What is needed here is an exact repetition of the records below, beginning at the line that has "Member: UDP-N-acetylmuramate--L-alanine ligase" and stopping after the line that has "murE (BST12_18685, A0A1W9ZMJ2)".

(Stored items)
━━━━━━━━━━━━━━━━

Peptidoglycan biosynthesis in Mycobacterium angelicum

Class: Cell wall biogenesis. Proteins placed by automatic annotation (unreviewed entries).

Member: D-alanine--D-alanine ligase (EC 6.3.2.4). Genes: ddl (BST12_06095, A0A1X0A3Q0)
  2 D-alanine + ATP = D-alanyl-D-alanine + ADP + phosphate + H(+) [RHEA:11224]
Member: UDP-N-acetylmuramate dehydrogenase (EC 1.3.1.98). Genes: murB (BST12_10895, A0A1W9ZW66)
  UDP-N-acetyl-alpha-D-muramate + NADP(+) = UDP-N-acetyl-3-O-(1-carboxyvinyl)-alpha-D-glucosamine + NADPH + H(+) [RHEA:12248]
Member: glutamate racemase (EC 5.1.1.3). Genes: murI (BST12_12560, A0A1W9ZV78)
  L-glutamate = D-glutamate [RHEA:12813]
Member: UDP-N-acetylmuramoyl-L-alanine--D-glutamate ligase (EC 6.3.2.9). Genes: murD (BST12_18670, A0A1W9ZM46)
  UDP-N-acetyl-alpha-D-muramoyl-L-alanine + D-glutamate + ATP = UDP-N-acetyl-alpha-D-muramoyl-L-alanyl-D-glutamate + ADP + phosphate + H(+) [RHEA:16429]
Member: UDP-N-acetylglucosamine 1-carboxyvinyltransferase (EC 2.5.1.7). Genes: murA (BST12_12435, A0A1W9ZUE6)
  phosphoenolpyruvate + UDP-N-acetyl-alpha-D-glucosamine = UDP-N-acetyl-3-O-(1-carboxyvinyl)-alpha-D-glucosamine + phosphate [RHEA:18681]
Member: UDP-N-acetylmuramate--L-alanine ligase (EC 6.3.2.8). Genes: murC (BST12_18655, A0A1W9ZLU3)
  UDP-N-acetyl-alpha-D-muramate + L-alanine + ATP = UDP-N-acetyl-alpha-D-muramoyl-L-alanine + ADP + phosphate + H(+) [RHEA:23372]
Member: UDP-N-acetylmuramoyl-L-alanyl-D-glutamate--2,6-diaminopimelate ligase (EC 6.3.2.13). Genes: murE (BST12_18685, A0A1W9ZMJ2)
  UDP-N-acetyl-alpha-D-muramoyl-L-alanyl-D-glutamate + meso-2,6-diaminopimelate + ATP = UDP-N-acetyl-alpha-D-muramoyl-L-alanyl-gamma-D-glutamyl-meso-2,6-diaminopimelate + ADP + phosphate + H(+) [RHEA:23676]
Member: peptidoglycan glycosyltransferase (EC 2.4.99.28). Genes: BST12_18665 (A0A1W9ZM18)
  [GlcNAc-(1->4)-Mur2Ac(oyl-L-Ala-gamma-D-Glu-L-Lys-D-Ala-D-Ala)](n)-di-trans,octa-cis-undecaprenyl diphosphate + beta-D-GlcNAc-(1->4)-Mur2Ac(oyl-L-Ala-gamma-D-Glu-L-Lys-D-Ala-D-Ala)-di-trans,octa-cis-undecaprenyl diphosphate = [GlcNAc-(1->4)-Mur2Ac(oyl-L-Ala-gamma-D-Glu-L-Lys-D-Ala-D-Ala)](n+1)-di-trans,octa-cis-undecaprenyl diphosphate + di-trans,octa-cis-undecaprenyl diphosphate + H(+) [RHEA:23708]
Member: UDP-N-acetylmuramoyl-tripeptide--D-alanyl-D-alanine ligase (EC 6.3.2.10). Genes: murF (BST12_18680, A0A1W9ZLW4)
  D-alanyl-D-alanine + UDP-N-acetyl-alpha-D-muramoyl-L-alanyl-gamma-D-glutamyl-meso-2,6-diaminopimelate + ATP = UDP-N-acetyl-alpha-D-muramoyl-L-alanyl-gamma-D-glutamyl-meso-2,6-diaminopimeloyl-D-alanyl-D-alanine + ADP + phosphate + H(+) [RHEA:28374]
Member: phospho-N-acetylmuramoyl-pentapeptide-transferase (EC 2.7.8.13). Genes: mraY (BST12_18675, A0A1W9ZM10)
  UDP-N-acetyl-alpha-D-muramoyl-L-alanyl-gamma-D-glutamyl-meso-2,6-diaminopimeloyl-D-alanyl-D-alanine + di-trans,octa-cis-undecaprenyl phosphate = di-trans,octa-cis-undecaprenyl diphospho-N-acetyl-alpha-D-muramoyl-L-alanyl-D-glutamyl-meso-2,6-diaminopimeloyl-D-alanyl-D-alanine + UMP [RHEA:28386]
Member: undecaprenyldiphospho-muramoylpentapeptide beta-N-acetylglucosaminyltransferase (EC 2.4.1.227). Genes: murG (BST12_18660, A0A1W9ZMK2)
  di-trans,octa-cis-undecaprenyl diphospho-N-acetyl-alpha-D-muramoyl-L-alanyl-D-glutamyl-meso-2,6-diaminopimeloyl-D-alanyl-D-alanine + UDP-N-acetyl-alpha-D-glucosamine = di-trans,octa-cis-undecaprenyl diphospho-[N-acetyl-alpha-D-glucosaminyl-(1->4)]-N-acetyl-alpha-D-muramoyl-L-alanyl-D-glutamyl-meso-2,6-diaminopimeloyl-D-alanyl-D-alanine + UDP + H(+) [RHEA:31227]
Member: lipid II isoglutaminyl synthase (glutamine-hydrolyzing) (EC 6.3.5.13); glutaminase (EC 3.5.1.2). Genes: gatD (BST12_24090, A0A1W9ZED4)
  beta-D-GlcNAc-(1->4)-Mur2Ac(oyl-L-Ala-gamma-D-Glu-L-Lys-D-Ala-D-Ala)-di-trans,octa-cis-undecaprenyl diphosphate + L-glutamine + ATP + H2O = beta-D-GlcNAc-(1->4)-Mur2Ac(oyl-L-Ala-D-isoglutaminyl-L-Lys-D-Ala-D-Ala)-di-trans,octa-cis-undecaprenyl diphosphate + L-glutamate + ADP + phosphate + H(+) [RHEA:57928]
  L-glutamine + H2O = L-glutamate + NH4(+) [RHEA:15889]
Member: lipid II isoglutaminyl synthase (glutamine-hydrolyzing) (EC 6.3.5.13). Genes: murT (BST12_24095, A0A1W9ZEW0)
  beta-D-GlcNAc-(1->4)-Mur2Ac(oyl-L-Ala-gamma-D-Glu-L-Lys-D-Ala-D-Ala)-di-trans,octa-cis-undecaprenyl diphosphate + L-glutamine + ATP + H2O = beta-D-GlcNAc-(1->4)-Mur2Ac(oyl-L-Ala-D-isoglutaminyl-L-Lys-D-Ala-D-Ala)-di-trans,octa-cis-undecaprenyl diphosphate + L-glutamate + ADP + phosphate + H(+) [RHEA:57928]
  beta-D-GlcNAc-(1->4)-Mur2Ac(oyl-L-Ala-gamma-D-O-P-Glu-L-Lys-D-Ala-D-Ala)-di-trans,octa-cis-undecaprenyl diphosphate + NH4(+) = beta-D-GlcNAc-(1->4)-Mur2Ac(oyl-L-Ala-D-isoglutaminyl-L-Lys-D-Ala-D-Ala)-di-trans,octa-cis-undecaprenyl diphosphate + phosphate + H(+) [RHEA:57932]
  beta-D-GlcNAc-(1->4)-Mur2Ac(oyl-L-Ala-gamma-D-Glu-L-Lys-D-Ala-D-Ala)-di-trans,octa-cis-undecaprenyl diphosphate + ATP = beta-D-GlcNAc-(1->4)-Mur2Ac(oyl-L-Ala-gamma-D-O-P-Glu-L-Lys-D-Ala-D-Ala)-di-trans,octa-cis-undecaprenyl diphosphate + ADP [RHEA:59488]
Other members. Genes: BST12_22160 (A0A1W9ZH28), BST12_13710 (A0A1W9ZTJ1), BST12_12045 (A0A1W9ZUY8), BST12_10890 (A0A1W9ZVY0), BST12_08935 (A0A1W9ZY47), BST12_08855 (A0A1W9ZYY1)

━━━━━━━━━━━━━━━━

### Solution for this exercise:
Member: UDP-N-acetylmuramate--L-alanine ligase (EC 6.3.2.8). Genes: murC (BST12_18655, A0A1W9ZLU3)
  UDP-N-acetyl-alpha-D-muramate + L-alanine + ATP = UDP-N-acetyl-alpha-D-muramoyl-L-alanine + ADP + phosphate + H(+) [RHEA:23372]
Member: UDP-N-acetylmuramoyl-L-alanyl-D-glutamate--2,6-diaminopimelate ligase (EC 6.3.2.13). Genes: murE (BST12_18685, A0A1W9ZMJ2)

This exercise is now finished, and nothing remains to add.